Since the year 2000, over 413,000 service members have sustained traumatic brain injury (TBI) and may present with post-concussive sequelae including headaches, fatigue, irritability, cognitive problems, depression, insomnia, and chronic pain. Although the focus of the article is on military TBI, the usefulness of S-adenosylmethionine (SAMe) would extend to both civilian and military populations. This narrative review examines the preclinical and clinical literature of SAMe’s metabolism and alterations seen in disease states such as depressive disorders, pain disorders, fatigue, cognition, dementia, use in pregnancy and peripartum, children, adolescents, and adults, to the elderly with and without dementia, stroke, and neurodegeneration, in order to highlight its potential benefit in post-concussive sequelae after TBI.
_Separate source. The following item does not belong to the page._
Column: bib_supplementary_tables_bbae005.xlsx-Table_S8-Table_S8_Predicted_PPIs_between_human_host_and_different_herpesvirus_subtypes_under_the_control_of_1_false_positive_rate
Genes (1568): A2M A2ML1 AACS AARS2 ABCC1 ABHD12 ABHD14A ACAA1 ACAD11 ACADSB ACBD3 ACLY ACOT2 ACOT8 ACOT9 ACOX1 ACP1 ACP7 ACSL1 ACSL3 ACSL4 ACSS2 ACTG2 ACTN1 ACTN4 ADA ADAM9 ADAR ADH1B ADSL AGPS AHCYL1 AIFM1 AIMP1 AIMP2 AIP AK1 AK2 AKAP12 AKAP8 AKAP8L AKR1B10 AKT1S1 ALDH18A1 ALG5 ALOX12B ALYREF AMPD2 ANAPC5 ANK3 ANKRD13A ANKRD28 ANKRD44 ANKRD52 ANKZF1 ANO10 ANO6 ANXA1 ANXA5 ANXA7 ANXA8L1 AP1AR AP1M1 AP2A2 AP2B1 APMAP APOA1 APOB APOL2 APRT ARFGEF3 ARHGAP1 ARHGAP29 ARHGDIA ARHGEF10L ARHGEF40 ARHGEF6 ARHGEF7 ARL1 ARL6IP4 ARMC6 ARPC2 ASAP1 ASPH ASS1 ATAD3A ATAD3B ATF2 ATL2 ATP11C ATP13A1 ATP13A3 ATP1A1 ATP1B1 ATP2A2 ATP2B4 ATP2C1 ATP5F1A ATP5F1C ATP5MK ATP5PB ATP5PF ATP6V0A1 ATP6V1H ATP9A ATRX AXL AZGP1 B2M B3GAT3 B4GALNT1 B4GALT5 BAG2 BAG3 BAG5 BAG6 BAK1 BAX BAZ1A BAZ1B BBX BCAP31 BCKDHA BCL2 BEND5 BLOC1S3 BLVRB BOLA2 BOP1 BPNT2 BRD2 BTF3 BTF3L4 BTRC BUB1 BZW1 BZW2 C19orf25 C1QBP C1QC C1R C1orf94 C3 C4B C8orf33 C9 CA1 CAB39 CAD CALCOCO2 CALML3 CALML5 CAMK2D CAPZA1 CAPZB CARM1 CASP8 CAV1 CAVIN1 CAVIN3 CBR1 CBX3 CCAR2 CCDC172 CCDC25 CCDC33 CCDC47 CCDC86 CCDC9 CCNDBP1 CCT2 CCT3 CCT4 CCT5 CCT6A CCT6B CCT7 CCT8 CD248 CD44 CD46 CD58 CD5L CD82 CD99 CDC16 CDC23 CDC25C CDC27 CDC50A CDCP1 CDH2 CDIPT CDK1 CDK2 CDK3 CDK4 CDK5RAP3 CDK6 CDK8 CDK9 CDKAL1 CDKN2A CDR2 CENPU CEP170 CEP57L1 CEPT1 CFB CFDP1 CGAS CHCHD3 CHCHD4 CHD4 CHLSN CHP1 CHPF CHPF2 CHPT1 CHRM2 CIAO1 CILP2 CIP2A CKM CLCN7 CLEC11A CLEC3B CLPB CLPTM1L CLPX CLUH CMC4 CMPK1 CNN1 CNN2 CNNM2 CNNM3 CNOT1 CNOT12 CNOT3 CNOT7 CNP CNPY2 COASY COL14A1 COL6A1 COMT COPA COPB1 COPE COPG2 COPS3 COTL1 COX15 COX5A COX5B COX7A2 COXFA4 CPD CPOX CPSF1 CPSF3 CPT1A CPVL CRABP2 CREBBP CRIM1 CRIP2 CRKL CRYBG3 CS CSE1L CSK CSNK2A1 CSNK2A2 CSNK2A3 CSNK2B CSRP2 CST1 CST4 CST6 CTBP2 CTNNA1 CTNNBL1 CTNND1 CTSA CTSB CTSC CTSK CUL1 CUL4A CUL4B CWC15 CYCS CYRIB CZIB DAP3 DARS1 DBT DCAF10 DCD DCHS1 DCPH1 DDB1 DDOST DDX17 DDX21 DDX27 DDX28 DDX39A DDX39B DDX5 DDX6 DDX60 DENND4C DGKE DHCR7 DHX29 DHX9 DIABLO DKC1 DLAT DLG1 DNAJA1 DNAJA3 DNAJB1 DNAJB11 DNAJB14 DNAJB2 DNAJB4 DNAJB6 DNAJC13 DNAJC16 DNAJC7 DNAJC9 DNMT1 DOCK6 DOHH DPM1 DPP7 DPY19L1 DPYSL3 DSC2 DSC3 DUT DVL2 DYNC2H1 DYNLL1 ECHDC1 ECI2 EDEM3 EED EEF1A1 EEF1A2 EEF1B2 EFEMP1 EFEMP2 EFHD2 EFR3A EGFL7 EGFR EGLN1 EGLN2 EHD2 EIF1B EIF2A EIF2S1 EIF2S3 EIF3B EIF3C EIF3K EIF3M EIF4A1 EIF4A2 EIF4B EIF4G1 EIF4H EIF5A ELAVL2 ELAVL3 ELK1 ELMO2 ELOC ELOVL1 EMC2 EMC9 EMD ENOX2 ENPP1 EPB41L5 EPCAM EPN1 EPRS1 ERBB2 ERC1 ERCC2 ERCC6 ERGIC1 ERH ERLEC1 ERLIN1 ERLIN2 ERP44 ESS2 ETFB ETNPPL EVA1B EVPL EXOC5 EXOC7 EXOSC6 F2R FABP3 FAHD1 FAHD2A FAM114A2 FAM168B FAM25C FARP1 FARSA FAS FASN FASTKD4 FAT1 FAU FBL FBLN5 FBXO11 FBXO2 FBXO46 FBXO6 FCGRT FCHSD1 FECH FEN1 FGB FGG FHL2 FIBP FILIP1L FIP1L1 FKBP10 FKBP14 FKBP1A FKBP3 FKBP5 FKBP7 FKBP9 FLNC FN1 FN3KRP FNDC3A FNTB FOXK1 FTH1 FTO FTSJ1 FTSJ3 FUCA1 FYN GALNT2 GANAB GAPDH GAS6 GATAD2A GCA GCAT GDI2 GET4 GFM1 GFPT1 GFUS GGT7 GID8 GJA1 GK GKAP1 GLA GLB1 GLG1 GLIPR1 GLOD4 GLRX3 GLT8D1 GMDS GMEB1 GMPR2 GMPS GNAS GNL3 GNPDA2 GNPTAB GOLGA2 GOLM2 GOLPH3 GOPC GOSR1 GPAA1 GPATCH11 GPC4 GPD2 GPRASP1 GPX8 GRB2 GRN GRPEL1 GRSF1 GSK3A GSPT1 GSTA4 GTF2F1 GTF2I GTF3C2 GTF3C4 GTF3C5 GTPBP1 GULP1 H1-10 H1-3 H2AC11 H2AC18 H2AC25 H2AC6 H2AC7 H2AJ H2AZ2 H2BC12 H2BC17 H2BC18 H2BC3 H4C1 HADHB HAL HAUS6 HAX1 HBB HBD HBG1 HBG2 HCCS HDAC1 HDAC2 HDAC3 HDAC9 HDGF HDLBP HEATR3 HECTD3 HELZ HELZ2 HERC5 HIF1A HINT1 HINT2 HIRA HK2 HLA-A HLA-C HLA-E HLTF HM13 HMGA1 HMGA2 HMGB1 HMGB2 HMGCL HMGCR HMGCS1 HNRNPA0 HNRNPA1 HNRNPA2B1 HNRNPA3 HNRNPAB HNRNPC HNRNPCL1 HNRNPD HNRNPH2 HNRNPH3 HNRNPK HNRNPM HNRNPR HNRNPU HNRNPUL1 HNRNPUL2 HOMER3 HP HP1BP3 HPS6 HSDL2 HSP90AA1 HSP90AB1 HSPA13 HSPA1A HSPA1B HSPA1L HSPA4 HSPA5 HSPA6 HSPA8 HSPA9 HSPD1 HUWE1 IARS1 ICMT IDE IDH3A IDH3B IDH3G IDI1 IFI16 IFIH1 IFIT5 IFITM3 IFNGR1 IFRD1 IGF2BP2 IGF2BP3 IGF2R IKBIP IKBKB IKBKG IL10RA IL17RA IL6ST ILF3 IMMT IMPDH2 INF2 INTS14 INTS4 IPO11 IPO4 IPO5 IQGAP2 IRAK1 IRF3 IRF7 IRGQ ITCH ITFG1 ITGB1 ITIH3 ITM2B ITM2C ITPR2 ITPR3 ITPRID2 ITPRIP JAK1 JCAD JPH2 JUND KANK2 KASH5 KCTD5 KDSR KHDRBS1 KIF26B KIRREL1 KLHL12 KLHL22 KLHL30 KLHL9 KLK10 KLK9 KNG1 KNL1 KNOP1 KPNA1 KPNA2 KPNA6 KPNB1 L3MBTL3 LACTB LAMA5 LAMTOR1 LAPTM4A LARP7 LCN2 LCP1 LETM1 LGALS1 LGALS3BP LGALS8 LIFR LIG3 LLGL1 LMBRD2 LMNB1 LMNB2 LMO7 LOX LOXL2 LPAR1 LPGAT1 LRIG2 LRP10 LRPPRC LRRC15 LRRC8A LRWD1 LSM1 LSM3 LSS LTBP4 LTN1 LXN LYN LZTS2 MAB21L4 MACROH2A1 MAEA MAGED1 MANF MAP1A MAP2 MAP2K3 MAP4 MAP7D1 MAPK1 MAPK7 MARCKS MARCKSL1 MARCO MARS1 MASP1 MAT2A MAT2B MBOAT7 MCAT MCCC1 MCCC2 MCM2 MCM3 MCMBP MDC1 MDFI MED23 MGAT5 MIB1 MICA MICALL1 MID2 MIF MIPOL1 MKI67 MKLN1 MMP14 MMRN2 MMUT MNDA MOGS MOV10 MPP7 MPZL1 MRAS MRC2 MRPL13 MRPL24 MRPL32 MRPL34 MRPL38 MRPL41 MRPS15 MRPS18A MRPS18B MRPS22 MRPS24 MRPS25 MRPS26 MRPS34 MRPS6 MRTFA MSH2 MSH3 MT-CO2 MTCH2 MTCL1 MTHFD1L MTPN MTREX MTX2 MXRA7 MYBBP1A MYDGF MYH1 MYH2 MYH3 MYH4 MYH9 MYOF NAA50 NAGK NAGLU NANS NAP1L1 NAP1L4 NAPA NAPB NAPRT NARS1 NAT10 NCAPD2 NCAPH NCCRP1 NCK1 NCOR2 NCR3LG1 NDE1 NDRG3 NDUFA5 NDUFAF2 NDUFS2 NDUFS3 NECAP2 NECTIN1 NECTIN2 NEFH NELFB NELFCD NEU2 NEURL4 NEXN NFKB1 NFKB2 NFKBIA NHERF1 NHSL1 NHSL3 NIPSNAP1 NISCH NKRF NME1 NME2 NMNAT1 NOC3L NOLC1 NONO NOP2 NOP53 NOTCH2 NPC2 NQO2 NR3C1 NRP1 NSA2 NSRP1 NSUN2 NT5C3A NT5DC1 NT5DC2 NT5E NUCB1 NUCB2 NUCLEOLIN NUDCD1 NUDT21 NUP107 NUP214 NUP35 NUP43 NUP93 NUP98 NUSAP1 NVL OCIAD1 OCRL OGDH OSBPL5 OSGEP OSMR OSTF1 OXA1L OXCT1 OXR1 P3H1 P3H2 P3H4 P4HA1 P4HB PABPC1 PABPC4 PAICS PAK2 PAM PANK4 PARP1 PARP14 PARP9 PAWR PAX5 PBXIP1 PCBP1 PCBP2 PCCA PCCB PCDHGB5 PCDHGC5 PCF11 PCMT1 PCNA PDCD5 PDCL3 PDGFRA PDGFRB PDHA1 PDHX PDIA3 PDIA4 PDS5A PDXDC1 PEX14 PFAS PFDN1 PFDN2 PFDN4 PFDN5 PFDN6 PFKL PFKM PFKP PFN2 PGD PGLS PGLYRP2 PGM2 PGRMC1 PGRMC2 PHB1 PHB2 PHF14 PHPT1 PI4KA PIGT PIK3C3 PIK3R1 PIM2 PIP4P1 PIP4P2 PITRM1 PJA2 PKM PKP3 PLBD1 PLD1 PLD3 PLOD1 PLOD2 PLPBP PLSCR1 PLXNB2 PM20D2 PML PMPCB PNMA1 PNPLA6 POF1B POFUT1 POLB POLD1 POLDIP3 POLE POLR2A POLR2B POLR2C POLR2G POLR2H POLR2I POLR2J POLR2L POLR2M POM121 POM121C PPFIA1 PPIA PPIE PPIF PPIL3 PPL PPM1A PPM1B PPM1F PPOX PPP1CA PPP2R1A PPP2R2A PPP2R3A PPP4R2 PPP5C PPP6R1 PPP6R3 PPT1 PRAF2 PRDM14 PRDX3 PRDX4 PRDX6 PREB PRKACA PRKACB PRKCA PRKCSH PRKD2 PRMT1 PRMT3 PROCR PRPF3 PRPF39 PRPF8 PRPS2 PRRC2C PRSS22 PSAT1 PSD3 PSMA1 PSMA2 PSMA3 PSMA4 PSMA5 PSMA6 PSMB2 PSMB4 PSMB5 PSMC1 PSMC2 PSMC3 PSMC4 PSMC5 PSMC6 PSMD1 PSMD10 PSMD11 PSMD13 PSMD14 PSMD3 PSMD4 PSMD6 PSMD7 PSMD8 PSME2 PSME3 PSME3IP1 PSME4 PSMF1 PSMG1 PTBP1 PTCD1 PTCD3 PTDSS1 PTDSS2 PTK7 PTMA PTPN1 PTPN11 PTPN9 PUM3 PUS7 PXN PYCARD PYHIN1 PYM1 QARS1 QPCTL QSOX1 RAB11FIP1 RAB15 RAB18 RAB1A RAB21 RAB32 RAB34 RAB35 RAB3GAP1 RAB5C RAB5IF RAB6A RAB7A RAB8B RABEPK RABGAP1 RAD50 RAE1 RALA RALGAPA1 RALY RAN RANBP10 RANGAP1 RARS1 RBCK1 RBM12 RBM22 RBM25 RBM27 RBM39 RBM5 RBM6 RBMS1 RBP1 RBPJ RBPMS RCBTB1 RCC2 RCN1 RCN2 RECQL RFC3 RFTN1 RHOT1 RHOT2 RICTOR RIGI RIMBP3 RIPK1 RMDN3 RMND5A RNASEL RNF13 RNF130 RNF149 RNF181 RNF31 RNF41 RNH1 RNMT RNPC3 RNPEP RPA1 RPA2 RPA3 RPAP2 RPAP3 RPF2 RPL10L RPL11 RPL12 RPL13 RPL13A RPL17 RPL18A RPL19 RPL21 RPL22 RPL23 RPL23A RPL24 RPL26L1 RPL27 RPL27A RPL3 RPL31 RPL32 RPL34 RPL35 RPL35A RPL36 RPL36A RPL37A RPL39 RPL4 RPL5 RPL7 RPL7A RPL8 RPL9 RPLP0 RPN1 RPP40 RPRD2 RPS11 RPS12 RPS13 RPS14 RPS15A RPS16 RPS17 RPS18 RPS19 RPS2 RPS23 RPS24 RPS25 RPS27 RPS27A RPS27L RPS3 RPS3A RPS4X RPS5 RPS6 RPS6KA2 RPS6KA3 RPS7 RPS8 RPS9 RPUSD2 RRAGC RRAS2 RRM1 RRP12 RSL1D1 RSRC2 RSU1 RTCA RTF1 RTN4 RUVBL1 RUVBL2 RWDD1 S100A10 S100A11 S100A13 S100A16 S100A2 S100A6 S100A7 S100A7A SAAL1 SACK1H SAMD9 SAMM50 SARAF SARNP SART3 SCFD1 SCO2 SCOC SCP2 SCRN1 SCYL1 SDC1 SDCBP SDF2 SDF2L1 SDF4 SDHB SDR9C7 SEC11A SEC16A SEC22B SEC61A1 SEC61B SEC62 SEC63 SELENBP1 SEMA7A SENP1 SEPTIN9 SERBP1 SERINC1 SERPINA1 SERPINA3 SERPINB1 SERPINB13 SERPINB2 SERPINB5 SERPINB7 SERPINC1 SERPINE2 SERTAD1 SET SEZ6L2 SF3A3 SF3B1 SF3B2 SF3B4 SFN SFPQ SFRP1 SFXN3 SGPL1 SH3BGRL SH3GLB2 SH3KBP1 SIAH1 SIGMAR1 SIKE1 SIPA1 SIRT3 SLAIN2 SLC12A2 SLC12A4 SLC12A9 SLC20A2 SLC25A1 SLC25A22 SLC25A24 SLC25A3 SLC25A5 SLC25A6 SLC26A3 SLC27A4 SLC30A7 SLC30A9 SLC35E1 SLC38A10 SLC3A2 SLC7A5 SLF2 SLMAP SLTM SLU7 SLX4 SMARCA4 SMC4 SMS SMURF2 SND1 SNRNP200 SNRNP40 SNRPA SNRPA1 SNRPB2 SNRPD2 SNRPE SNX27 SNX3 SNX4 SORT1 SP1 SP100 SPACDR SPARC SPATS2 SPATS2L SPC24 SPNS1 SPTBN2 SPTLC1 SPTLC2 SQOR SREK1IP1 SRFBP1 SRI SRP14 SRPRA SRPRB SRR SRRM2 SRRT SRSF1 SSB SSBP1 SSRP1 ST3GAL1 ST7 STAT2 STAT3 STAU2 STC2 STEEP1 STIM1 STK10 STOM STOML2 STRAP STUB1 STX18 STXBP3 SUGT1 SUMF2 SUMO1 SUMO2 SUN2 SUPT16H SURF4 SUZ12 SYK SYNCRIP TAB1 TAF7 TAOK3 TAPBP TAX1BP1 TBC1D10B TBC1D23 TBC1D8B TBCE TBK1 TBL1X TBL2 TCAF1 TCEA1 TCP1 TCP11L1 TENT4B TES TF TFRC TGFB1I1 TGFBI TGFBR1 TGFBR2 THADA THOC1 THOC5 THRAP3 THTPA THUMPD1 TIMM13 TIMM44 TIMM50 TIMM8A TJP2 TKT TM9SF1 TM9SF2 TM9SF3 TM9SF4 TMCO4 TMED1 TMED10 TMEM106B TMEM115 TMEM131 TMEM165 TMEM200B TMEM205 TMEM237 TMEM263 TMEM59 TMPO TNFAIP1 TNFRSF1A TNFSF10 TNPO1 TNPO2 TOM1L2 TOMM40 TOP2A TOR1AIP2 TOR1B TOR4A TP53 TPM1 TPM2 TPP1 TRAF1 TRAF2 TRAF4 TRAF5 TRAF6 TRAFD1 TRAM1 TRIM21 TRIM23 TRIM25 TRIM26 TRIM27 TRIM28 TRIM41 TRIM5 TRIM65 TRMT1L TRMT61A TRPV2 TRUB2 TSFM TSPYL1 TSR1 TTC13 TTC27 TTC38 TTC7B TTI2 TUBA1A TUBA1B TUBA1C TUBB TUBGCP6 TWF2 TWNK TXNDC11 TXNDC12 TXNDC17 TXNDC5 TYMP U2AF1 UAP1L1 UBA6 UBC UBE2E1 UBE2I UBE2L3 UBE2L6 UBE2M UBE2N UBE2S UBE2V1 UBE3C UBFD1 UBN1 UBN2 UBR2 UBR5 UBXN1 UCHL1 UCHL5 UFM1 UGGT2 UMPS UPF1 URI1 UROD USHBP1 USP15 USP24 USP7 USP9X VAMP7 VAT1 VCP VIM VKORC1 VKORC1L1 VMA21 VMA22 VPS13C VPS33A VPS45 VPS50 VPS52 VPS53 VWA8 VWF WAPL WDR18 WDR20 WDR26 WDR33 WDR6 WNT5A WWOX WWP1 WWP2 XIAP XPC XPO1 XPOT XRCC5 XRCC6 YEATS2 YES1 YME1L1 YPEL5 YTHDF1 YWHAB YWHAE YWHAG YWHAQ YWHAZ ZAP70 ZC2HC1A ZC3H8 ZC4H2 ZCCHC10 ZCCHC17 ZDHHC17 ZER1 ZFPL1 ZG16B ZMYND11 ZNF281 ZNF326 ZNF622 ZNF830 ZSWIM8 ZZEF1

A MEDLINE/PubMed and Cochrane Database search was conducted between May 3, 2018 and July 30, 2019 by combining search terms for SAMe with terms for relevant disease states including depression, brain injury, dementia, Alzheimer’s disease, Parkinson’s disease, cognition, fatigue, and pain. This search retrieved a total of 676 references. 439 were excluded for being over a 10-year publication date, except where clinically relevant. After additional removal of repeated articles, the number of articles were totaled 197. An additional 59 articles were excluded: 10 not in English, 4 duplicates, 4 not original investigations, and 41 outside the scope of this article. The remaining 138 articles were used in this review and included 25 clinical studies, 46 preclinical studies, 63 reviews, and 4 case reports.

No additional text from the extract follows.